It might be clichéd to say that the landscape is the star of the film, but it is undeniably true of Womb, an ambitious, genre-blending drama set in one of the bleakest, windiest and most harrowingly beautiful parts of Germany – the North Sea coast. Amid the impressive scenery, Hungarian director Benedek Fliegauf imagines the love story between Rebecca (Eva Green) and Thomas (Matt Smith), who secretly loved and sadly lost each other when they were kids, only to meet again as adults and live happily ever after. But soon destiny takes another cruel turn, and loss and grief lead Rebecca to give birth to a cloned copy of her dead lover. Aesthetically and conceptually Fliegauf aims high, but while he impresses on the former level, he is not quite as successful on the latter.

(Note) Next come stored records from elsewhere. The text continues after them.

Pentose and glucuronate interconversions in Mycoplasmoides pneumoniae MAC
Subsystem of 1263835.4 (emmamglass/PATHGENN), a genome-scale metabolic model of Mycoplasmoides pneumoniae MAC. It holds 6 reactions and 4 genes.
The model file names no subsystems; reactions are grouped by the subsystem or pathway that their identifiers have in BiGG, VMH, KEGG or MetaCyc.

- UTP + Glucose-1-phosphate ⇌ PPi + UDP-glucose in the cytosol. GALU (EC 2.7.7.9), encoded by mpm:MPNA6670.
- L-ribulose-5-phosphate ⇌ D-Xylulose5-phosphate in the cytosol. L-ribulose-5-phosphate 4-epimerase (EC 5.1.3.4), encoded by mpm:MPNA4980.
- L-ribulose-5-phosphate ⇌ L-Xylulose 5-phosphate in the cytosol. Ribulose Phosphate 3 Epimerase (EC 5.-.-.-, 5.1.3.1, 5.1.3.22), encoded by mpj:MPNE_0572.
- 3-keto-L-gulonate-6-phosphate + H+ → CO2 + L-Xylulose 5-phosphate in the cytosol. 3-dehydro-L-gulonate-6-phosphate carboxy-lyase (EC 4.1.1.85), encoded by mpm:MPNA4930.
- NAD + Ribitol → NADH + H+ + D-Ribulose in the cytosol. Ribitol:NAD+ 2-oxidoreductase (EC 1.1.1.56), no gene assigned.
- D-Ribulose + ATP → ADP + H+ + D-Ribulose5-phosphate in the cytosol. ATP:D-ribulose 5-phosphotransferase (EC 2.7.1.16, 2.7.1.47), no gene assigned.

Genes: mpm:MPNA6670, mpm:MPNA4980, mpj:MPNE_0572, mpm:MPNA4930
# De Novo Triacylglycerol Biosynthesis TG(21:0/i-12:0/17:0) (SMP0160933)

Organism: Bos taurus
Category: Metabolite Pathway / Metabolic
Propagated by homology from SMP0035669

## Summary
A triglyceride (TG, triacylglycerol, TAG, or triacylglyceride) is an ester derived from glycerol and three fatty acids. Triglycerides are the main constituents of body fat in humans and other animals, as well as vegetable fat. They are also present in the blood to enable the bidirectional transference of adipose fat and blood glucose from the liver, and are a major component of human skin oils. (Wikipedia) De novo biosynthesis of triglycerides is also known as the phosphatidic acid pathway, and it is mainly associated with the liver and adipose tissue. All membrane-localized enzymes are coloured dark green in the image. First, dihydroxyacetone phosphate (or glycerone phosphate) from glycolysis is used by the cytosolic enzyme glycerol-3-phosphate dehydrogenase [NAD(+)] to synthesize sn-glycerol 3-phosphate. Second, the mitochondrial outer membrane enzyme glycerol-3-phosphate acyltransferase esterifies an acyl-group to the sn-1 position of sn-glycerol 3-phosphate to form 1-acyl-sn-glycerol 3-phosphate (lysophosphatidic acid or LPA). The next three steps are localized to the endoplasmic reticulum membrane. The enzyme 1-acyl-sn-glycerol-3-phosphate acyltransferase converts LPA into phosphatidic acid (1,2-diacyl-sn-glycerol 3-phosphate) by esterifying an acyl-group to the sn-2 position of the glycerol backbone. Next, magnesium-dependent phosphatidate phosphatase catalyzes the conversion of phosphatidic acid into diacylglycerol. Last, the enzyme diacylglycerol O-acyltransferase synthesizes triacylglycerol from diacylglycerol and a fatty acyl-CoA.

## Reactions among these elements
1. Dihydroxyacetone phosphate + NADH => Glycerol 3-phosphate + NAD; catalyst: Glycerol-3-phosphate dehydrogenase [NAD(+)], cytoplasmic (GPD1)
2. Heneicosanoyl-CoA + Glycerol 3-phosphate => Coenzyme A + LysoPA(21:0/0:0); catalyst: Glycerol-3-phosphate acyltransferase (GNPAT)
3. LysoPA(21:0/0:0) + Isododecanoyl-CoA => Coenzyme A + PA(21:0/i-12:0); catalyst: 1-Acyl-sn-glycerol-3-phosphate acyltransferase (AGPAT1)
4. PA(21:0/i-12:0) + Water => DG(21:0/i-12:0/0:0) + Phosphate; catalyst: Phosphatidate phosphatase
5. DG(21:0/i-12:0/0:0) + Heptadecanoyl-CoA => TG(21:0/i-12:0/17:0) + Coenzyme A; catalyst: Diacylglycerol O-acyltransferase

## Proteins
Glycerol-3-phosphate dehydrogenase [NAD(+)], cytoplasmic (GPD1, Q5EA88)

## Metabolites
Coenzyme A; DG(21:0/i-12:0/0:0); Dihydroxyacetone phosphate; Glycerol 3-phosphate; Heneicosanoyl-CoA; Heptadecanoyl-CoA; Hydrogen Ion; Isododecanoyl-CoA; LysoPA(21:0/0:0); NAD; NADH; PA(21:0/i-12:0); Phosphate; TG(21:0/i-12:0/17:0); Water

## References
PMID 16305752, PMID 16276094, PMID 11860120, PMID 19393038, PMID 11827942, PMID 12077321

Edited with tranquil precision, the film takes its time exploring the parameters of the new family life and falters only when Thomas (who turns out to be the spitting image of his predecessor not only in looks, but, rather annoyingly, also in habits and behaviour) falls for a girl who joins and ultimately destroys the intimate togetherness of mother and son. Superbly photographed as it is, Womb, like Fliegauf’s previous films, is a piece of dark cinematic poetry that requires a certain amount of patience from the viewer, although this time, his grasp of emotional dynamics seems much more skilful, making for a strangely moving film. PJ

NEDS

There are dozens of rites of passage films about good teenage boys going off the rails and joining gangs, but none that I can bring to mind go quite as far or get as intense as Peter Mullan’s tale of ‘Non Educated Delinquents’. Normally the youths at the centre of such things only take part in enough anti-social activity for them to learn a ‘valuable life lesson’ and walk away. Here John McGill turns into a seriously nasty bastard, a proper head case, and his story doesn’t follow any conventional arc.

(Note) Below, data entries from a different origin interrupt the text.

model_bp3 (SystemsBioinformatics/pub-data): Polyketide sugar unit biosynthesis
Organism: an organism or community that the file does not name
6 reactions and 7 genes.

reaction | equation | compartment | EC | gene rule | PMID
R02777 (dTDP-L-rhamnose+NADP+<=>dTDP-4-dehydro-beta-L-rhamnose+NADPH+H+) | dTDP-L-rhamnose + NADP+ ⇌ dTDP-4-dehydro-beta-L-rhamnose + NADPH + H+ | C 00001 | - | BP0108 | -
R02776 (dTDP-6-deoxy-beta-L-talose+NADP+<=>dTDP-4-dehydro-beta-L-rhamnose+NADPH+H+) | dTDP-6-deoxy-beta-L-talose + NADP+ ⇌ dTDP-4-dehydro-beta-L-rhamnose + NADPH + H+ | C 00001 | - | BP2404 | -
R10190 (dTDP-6-deoxy-beta-L-talose+NAD+<=>dTDP-4-dehydro-beta-L-rhamnose+NADH+H+) | dTDP-6-deoxy-beta-L-talose + NAD+ ⇌ dTDP-4-dehydro-beta-L-rhamnose + NADH + H+ | C 00001 | - | BP2404 | -
R06513 (dTDP-glucose<=>dTDP-4-oxo-6-deoxy-D-glucose+H2O) | dTDP-glucose ⇌ dTDP-4-oxo-6-deoxy-D-glucose + H2O | C 00001 | - | BP0109 or BP1630 or BP0665 | -
R02328 (dTTP+D-Glucose1-phosphate<=>Diphosphate+dTDP-glucose) | dTTP + D-Glucose 1-phosphate ⇌ dTDP-glucose + Diphosphate | C 00002 | - | BP3327 | -
R06514 (dTDP-4-oxo-6-deoxy-D-glucose<=>dTDP-4-dehydro-beta-L-rhamnose) | dTDP-4-oxo-6-deoxy-D-glucose ⇌ dTDP-4-dehydro-beta-L-rhamnose | C 00002 | - | BP0107 | -

Genes: BP0108, BP2404, BP0109, BP1630, BP0665, BP3327, BP0107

Mullan as writer/director does impressive work here, creating a convincing 70s Glasgow world of ineffectual teachers, aggressive police and the thousand tiny tests of machismo, loyalty and class by which McGill is judged. Mullan has time for everybody, the leads are well observed, and even minor characters are vividly realised, in the Loach/Clark tradition, but he also has an eye for the grotesque and absurd, and NEDS is full of arresting images and moments of startlingly odd behaviour. Great stuff. MS

Cold Fish (Tsumetai nettaigyo)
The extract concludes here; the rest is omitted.